Татьяна чуть не заплакала. Сгоряча сама полезла с отверткой, содрала кожу на пальце, приложилась губами к ранке, бросила отвертку и отправилась в дом со словами:
— Да гори ты синим огнем!
Гоша же, научившись по книге обращаться с цветами, решил, что и тут поможет книга. Тем более что она у Татьяны была: альбом “Москвич-412. Пособие по уходу и ремонту”. С очень подробными картинками и схемами. Два дня Гоша ходил вокруг машины и залезал то под капот, то под кузов, сверяясь с книгой, а на третий начал ковыряться. Толик и Костя помогали: то отвертку подадут, то плоскогубцы, то ключ двенадцать на четырнадцать либо шестнадцать на восемнадцать.
И доковырялись они до того, что к концу недели Татьяну ждал сюрприз: к ее магазину подкатил “Москвич”, оттуда вышел Гоша и выскочили братья, крича и вызывая мать полюбоваться.
Татьяна вышла. Ахала.
— Как же это вы? Надо же… Гоша, а как ты доехал? У тебя же прав нет! И разве ты умеешь вообще?
— Запросто! — похвастался Толик, будто сам был за рулем. — Сто по прямой выжимает — легко!
— Ты осторожней! — испугалась Татьяна. — И вообще, назад я сама поеду!
Они ехали домой, Татьяна всему поражалась.
— И передача нормально работает, а то скрежетало все… И клапана не стучат… Золотые руки у тебя, Гоша!
Гоша усмехнулся, посмотрев на свои довольно грязные руки.
Братья тоже посмотрели на свои чумазые руки — с гордостью. Толику показалось, что его левая рука слишком чиста, и он размазал по ней пятно черного отработанного машинного масла.
— Ты, может, автомеханик был? — спросила Татьяна Гошу.
— Не знаю. Вообще-то я по книжке.
— Да там понятно все! — сказал Костя. И обратил внимание Гоши, деловито сказав: — Коробку все-таки еще подрегулировать надо. Видишь — рвет?
— Подрегулируем, — сказал Гоша.
Их, подъезжающих к своему дому, увидели Одутловатов-дядя и Кумилкин-племянник.
— Все-таки отремонтировали, — сказал задумчиво Кумилкин. — За какие шиши, вот вопрос!
— Есть соображения? — тут же догадался Одутловатов.
— Имеются. Вот скажи, будет женщина мужика держать, если у него денег нет?
— Смотря какой мужик…
— Я в принципе.
— Не будет, — сказал Олег Трофимович, чтобы не ссориться племянником, хотя на самом деле считал иначе: его самого, когда он был еще однократным инвалидом, одна женщина держала без денег почти два года. Счастливое было время!
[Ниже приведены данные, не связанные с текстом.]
CDP-diacylglycerol biosynthesis in Aspergillus tanneri

Class: Phospholipid metabolism. Proteins placed by automatic annotation (unreviewed entries).

Sub-pathway: CDP-diacylglycerol from sn-glycerol 3-phosphate
Step 3 of 3: phosphatidate cytidylyltransferase (EC 2.7.7.41). Genes: EYZ11_010490 (A0A4S3J560)
  a 1,2-diacyl-sn-glycero-3-phosphate + CTP + H(+) = a CDP-1,2-diacyl-sn-glycerol + diphosphate [RHEA:16229]

Not placed at a step:
Other members. Genes: EYZ11_000300 (A0A4S3JXI5), EYZ11_000066 (A0A4S3JY57)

— Так вот, — продолжал Кумилкин, — слушай дальше (хотя дядя и так слушал — а чего еще делать?). — Откуда он появился вообще? Кто он? Ничего неизвестно. Я думаю так: серьезный человек взял кассу и залег на дно!
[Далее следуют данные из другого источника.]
  1-octadecanoyl-2-(5Z,8Z,11Z,14Z-eicosatetraenoyl)-sn-glycero-3-phosphate + CTP + H(+) = 1-octadecanoyl-2-(5Z,8Z,11Z,14Z-eicosatetraenoyl)-sn-glycero-3-cytidine-5'-diphosphate + diphosphate [RHEA:45648]
Step 3 of 3: phosphatidate cytidylyltransferase (EC 2.7.7.41). Genes: LOC109104043 (A0A8C1K3G6)
  a 1,2-diacyl-sn-glycero-3-phosphate + CTP + H(+) = a CDP-1,2-diacyl-sn-glycerol + diphosphate [RHEA:16229]
  1-hexadecanoyl-2-(5Z,8Z,11Z,14Z-eicosatetraenoyl)-sn-glycero-3-phosphate + CTP + H(+) = 1-hexadecanoyl-2-(5Z,8Z,11Z,14Z-eicosatetraenoyl)-sn-glycero-3-cytidine-5'-diphosphate + diphosphate [RHEA:45652]
  1-octadecanoyl-2-(4Z,7Z,10Z,13Z,16Z,19Z-docosahexaenoyl)-sn-glycero-3-phosphate + CTP + H(+) = 1-octadecanoyl-2-(4Z,7Z,10Z,13Z,16Z,19Z-docosahexaenoyl)-sn-glycero-3-cytidine-5'-diphosphate + diphosphate [RHEA:45668]
  1,2-di-(9Z,12Z-octadecadienoyl)-sn-glycero-3-phosphate + CTP + H(+) = 1,2-di-(9Z,12Z-octadecadienoyl)-sn-glycero-3-cytidine-5'-diphosphate + diphosphate [RHEA:45672]
  1-octadecanoyl-2-(5Z,8Z,11Z,14Z-eicosatetraenoyl)-sn-glycero-3-phosphate + CTP + H(+) = 1-octadecanoyl-2-(5Z,8Z,11Z,14Z-eicosatetraenoyl)-sn-glycero-3-cytidine-5'-diphosphate + diphosphate [RHEA:45648]
  1-octadecanoyl-2-(9Z-octadecenoyl)-sn-glycero-3-phosphate + CTP + H(+) = 1-octadecanoyl-2-(9Z-octadecenoyl)-sn-glycero-3-cytidine-5'-diphosphate + diphosphate [RHEA:45664]
  1-octadecanoyl-2-(9Z,12Z-octadecadienoyl)-sn-glycero-3-phosphate + CTP + H(+) = 1-octadecanoyl-2-(9Z,12Z-octadecadienoyl)-sn-glycero-3-cytidine-5'-diphosphate + diphosphate [RHEA:45660]
  1,2-di-(9Z-octadecenoyl)-sn-glycero-3-phosphate + CTP + H(+) = 1,2-di-(9Z-octadecenoyl)-sn-glycero-3-cytidine-5'-diphosphate + diphosphate [RHEA:45676]
  1,2-di-(5Z,8Z,11Z,14Z)-eicosatetraenoyl-sn-glycero-3-phosphate + CTP + H(+) = 1,2-di-(5Z,8Z,11Z,14Z-eicosatetraenoyl)-sn-glycero-3-cytidine-5'-diphosphate + diphosphate [RHEA:45656]
Step 3 of 3: phosphatidate cytidylyltransferase (EC 2.7.7.41). Genes: ENSCCRG00010041086.1 (A0A8C2DGX3)
  a 1,2-diacyl-sn-glycero-3-phosphate + CTP + H(+) = a CDP-1,2-diacyl-sn-glycerol + diphosphate [RHEA:16229]
  1-hexadecanoyl-2-(5Z,8Z,11Z,14Z-eicosatetraenoyl)-sn-glycero-3-phosphate + CTP + H(+) = 1-hexadecanoyl-2-(5Z,8Z,11Z,14Z-eicosatetraenoyl)-sn-glycero-3-cytidine-5'-diphosphate + diphosphate [RHEA:45652]
  1-octadecanoyl-2-(4Z,7Z,10Z,13Z,16Z,19Z-docosahexaenoyl)-sn-glycero-3-phosphate + CTP + H(+) = 1-octadecanoyl-2-(4Z,7Z,10Z,13Z,16Z,19Z-docosahexaenoyl)-sn-glycero-3-cytidine-5'-diphosphate + diphosphate [RHEA:45668]
  1,2-di-(9Z-octadecenoyl)-sn-glycero-3-phosphate + CTP + H(+) = 1,2-di-(9Z-octadecenoyl)-sn-glycero-3-cytidine-5'-diphosphate + diphosphate [RHEA:45676]
  1,2-di-(9Z,12Z-octadecadienoyl)-sn-glycero-3-phosphate + CTP + H(+) = 1,2-di-(9Z,12Z-octadecadienoyl)-sn-glycero-3-cytidine-5'-diphosphate + diphosphate [RHEA:45672]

И глаза Юрия мечтательно затуманились. Это была розовая (она же, впрочем, и голубая) мечта его жизни: взять кассу и залечь на дно. И блаженствовать.
31
Утром следующего дня Муслим увидел такую картину: Татьяна на “Москвиче”, груженном корзинками с овощами и зеленью (даже на сиденьях стояли, не поместившись в багажнике), проехала специально мимо его палатки. А потом, сделав круг почета, выехала на московскую трассу. К обеду вернулась, опять проехала мимо Муслима, зачем-то высунув из окна руку и помахав какими-то деньгами.
Муслим посмотрел на своего земляка и пожал плечами. Не то чтобы он не понял, все он понял, но есть счастливые люди: что им неприятно, умеют как бы не понимать, не впускать себе в душу.
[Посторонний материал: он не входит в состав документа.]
CDP-diacylglycerol biosynthesis in Deinococcus arcticus

Class: Phospholipid metabolism. Proteins placed by automatic annotation (unreviewed entries).

Sub-pathway: CDP-diacylglycerol from sn-glycerol 3-phosphate
Step 3 of 3: phosphatidate cytidylyltransferase (EC 2.7.7.41). Genes: C8263_04250 (A0A2T3WBA8)
  a 1,2-diacyl-sn-glycero-3-phosphate + CTP + H(+) = a CDP-1,2-diacyl-sn-glycerol + diphosphate [RHEA:16229]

А к вечеру братья уговорили Гошу поучить их ездить на пустоши между домом и карьером. С разрешения матери, естественно.
Гоша согласился, строго предупредив, что гонять не даст.
Через час-другой и Толик, и Костя вполне уверенно вели машину, огибая кочки и ухабы. Чтобы не ссорились, Гоша определил — каждому по десять минут. Он хорошо понимал тоску мальчика, который сидит рядом с другим, ведущим машину, и жадно смотрит. Одно утешение: можно поправить, поучить, крикнуть: “Дурак, на вторую переходи!”.
Окрестные пацаны смотрели сначала издали. Потом начали гоняться за “Москвичом” на великах. Потом попросились тоже покататься.